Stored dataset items
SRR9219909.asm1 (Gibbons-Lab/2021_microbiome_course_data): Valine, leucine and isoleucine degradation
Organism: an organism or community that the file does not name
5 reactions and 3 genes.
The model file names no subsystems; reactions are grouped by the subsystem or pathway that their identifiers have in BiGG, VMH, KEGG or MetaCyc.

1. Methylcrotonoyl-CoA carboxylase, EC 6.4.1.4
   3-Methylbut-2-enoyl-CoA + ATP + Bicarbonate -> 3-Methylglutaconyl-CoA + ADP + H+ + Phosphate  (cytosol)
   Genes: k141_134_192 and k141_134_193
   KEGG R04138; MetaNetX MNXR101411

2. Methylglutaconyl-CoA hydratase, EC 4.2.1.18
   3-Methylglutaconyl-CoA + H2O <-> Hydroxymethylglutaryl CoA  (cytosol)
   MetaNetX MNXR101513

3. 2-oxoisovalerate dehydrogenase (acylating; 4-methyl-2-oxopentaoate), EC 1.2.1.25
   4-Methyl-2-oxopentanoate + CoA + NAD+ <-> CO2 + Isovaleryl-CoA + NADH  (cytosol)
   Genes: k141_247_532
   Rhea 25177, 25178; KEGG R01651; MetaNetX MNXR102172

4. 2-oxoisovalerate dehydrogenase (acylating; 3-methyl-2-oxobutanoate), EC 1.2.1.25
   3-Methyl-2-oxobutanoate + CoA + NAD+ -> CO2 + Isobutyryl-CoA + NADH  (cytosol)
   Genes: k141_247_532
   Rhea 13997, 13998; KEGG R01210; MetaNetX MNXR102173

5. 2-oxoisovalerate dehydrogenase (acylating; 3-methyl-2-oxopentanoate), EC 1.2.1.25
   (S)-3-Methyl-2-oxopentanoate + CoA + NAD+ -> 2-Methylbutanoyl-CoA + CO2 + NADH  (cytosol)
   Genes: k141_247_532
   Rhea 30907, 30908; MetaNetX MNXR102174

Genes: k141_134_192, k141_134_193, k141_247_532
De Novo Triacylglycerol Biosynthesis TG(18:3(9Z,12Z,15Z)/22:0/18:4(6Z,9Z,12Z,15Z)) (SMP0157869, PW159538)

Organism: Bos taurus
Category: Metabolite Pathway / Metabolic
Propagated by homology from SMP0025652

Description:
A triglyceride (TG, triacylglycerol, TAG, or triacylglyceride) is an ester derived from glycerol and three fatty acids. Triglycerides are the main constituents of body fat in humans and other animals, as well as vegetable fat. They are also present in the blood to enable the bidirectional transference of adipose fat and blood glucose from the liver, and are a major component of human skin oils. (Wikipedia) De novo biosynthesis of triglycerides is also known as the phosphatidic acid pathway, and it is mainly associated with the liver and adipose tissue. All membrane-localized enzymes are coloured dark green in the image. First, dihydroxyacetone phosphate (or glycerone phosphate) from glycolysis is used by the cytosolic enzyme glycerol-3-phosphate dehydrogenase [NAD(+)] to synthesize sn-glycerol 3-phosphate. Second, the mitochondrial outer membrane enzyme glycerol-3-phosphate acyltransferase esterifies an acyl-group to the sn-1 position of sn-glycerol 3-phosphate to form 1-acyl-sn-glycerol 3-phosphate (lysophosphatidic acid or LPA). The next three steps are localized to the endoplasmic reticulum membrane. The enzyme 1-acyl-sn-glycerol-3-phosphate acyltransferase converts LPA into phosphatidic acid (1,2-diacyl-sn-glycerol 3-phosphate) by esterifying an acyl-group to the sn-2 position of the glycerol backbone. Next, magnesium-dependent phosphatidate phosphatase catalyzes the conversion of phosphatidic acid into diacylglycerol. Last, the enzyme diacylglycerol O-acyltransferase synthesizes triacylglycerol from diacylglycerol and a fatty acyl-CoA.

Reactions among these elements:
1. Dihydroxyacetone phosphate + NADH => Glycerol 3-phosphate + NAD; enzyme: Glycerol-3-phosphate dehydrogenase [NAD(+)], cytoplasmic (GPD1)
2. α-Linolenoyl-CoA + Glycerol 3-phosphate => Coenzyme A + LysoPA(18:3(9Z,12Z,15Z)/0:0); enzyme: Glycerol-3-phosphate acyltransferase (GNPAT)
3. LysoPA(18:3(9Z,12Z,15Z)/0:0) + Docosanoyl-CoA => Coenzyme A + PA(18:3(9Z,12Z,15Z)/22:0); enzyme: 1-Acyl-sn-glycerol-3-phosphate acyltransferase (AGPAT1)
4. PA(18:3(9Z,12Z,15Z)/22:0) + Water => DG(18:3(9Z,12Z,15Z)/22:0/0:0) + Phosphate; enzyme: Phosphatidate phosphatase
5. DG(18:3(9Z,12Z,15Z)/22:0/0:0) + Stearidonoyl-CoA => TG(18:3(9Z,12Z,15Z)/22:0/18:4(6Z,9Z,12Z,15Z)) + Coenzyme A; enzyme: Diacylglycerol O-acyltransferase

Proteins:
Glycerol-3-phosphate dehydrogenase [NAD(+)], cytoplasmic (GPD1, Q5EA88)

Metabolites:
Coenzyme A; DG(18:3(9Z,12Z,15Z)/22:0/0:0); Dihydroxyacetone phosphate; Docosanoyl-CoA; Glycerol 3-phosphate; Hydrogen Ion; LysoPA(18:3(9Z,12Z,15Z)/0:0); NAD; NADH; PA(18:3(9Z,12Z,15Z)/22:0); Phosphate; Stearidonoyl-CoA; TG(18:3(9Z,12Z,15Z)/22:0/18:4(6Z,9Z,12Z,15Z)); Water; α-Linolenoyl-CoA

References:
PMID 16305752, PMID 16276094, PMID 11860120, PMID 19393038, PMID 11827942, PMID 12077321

**Problem**
Repeat, word for word, every line from the line that contains "2. α-Linolenoyl-CoA +" to the end of the entries; include both of those lines and no others.

**Response to the exercise**
2. α-Linolenoyl-CoA + Glycerol 3-phosphate => Coenzyme A + LysoPA(18:3(9Z,12Z,15Z)/0:0); enzyme: Glycerol-3-phosphate acyltransferase (GNPAT)
3. LysoPA(18:3(9Z,12Z,15Z)/0:0) + Docosanoyl-CoA => Coenzyme A + PA(18:3(9Z,12Z,15Z)/22:0); enzyme: 1-Acyl-sn-glycerol-3-phosphate acyltransferase (AGPAT1)
4. PA(18:3(9Z,12Z,15Z)/22:0) + Water => DG(18:3(9Z,12Z,15Z)/22:0/0:0) + Phosphate; enzyme: Phosphatidate phosphatase
5. DG(18:3(9Z,12Z,15Z)/22:0/0:0) + Stearidonoyl-CoA => TG(18:3(9Z,12Z,15Z)/22:0/18:4(6Z,9Z,12Z,15Z)) + Coenzyme A; enzyme: Diacylglycerol O-acyltransferase

Proteins:
Glycerol-3-phosphate dehydrogenase [NAD(+)], cytoplasmic (GPD1, Q5EA88)

Metabolites:
Coenzyme A; DG(18:3(9Z,12Z,15Z)/22:0/0:0); Dihydroxyacetone phosphate; Docosanoyl-CoA; Glycerol 3-phosphate; Hydrogen Ion; LysoPA(18:3(9Z,12Z,15Z)/0:0); NAD; NADH; PA(18:3(9Z,12Z,15Z)/22:0); Phosphate; Stearidonoyl-CoA; TG(18:3(9Z,12Z,15Z)/22:0/18:4(6Z,9Z,12Z,15Z)); Water; α-Linolenoyl-CoA

References:
PMID 16305752, PMID 16276094, PMID 11860120, PMID 19393038, PMID 11827942, PMID 12077321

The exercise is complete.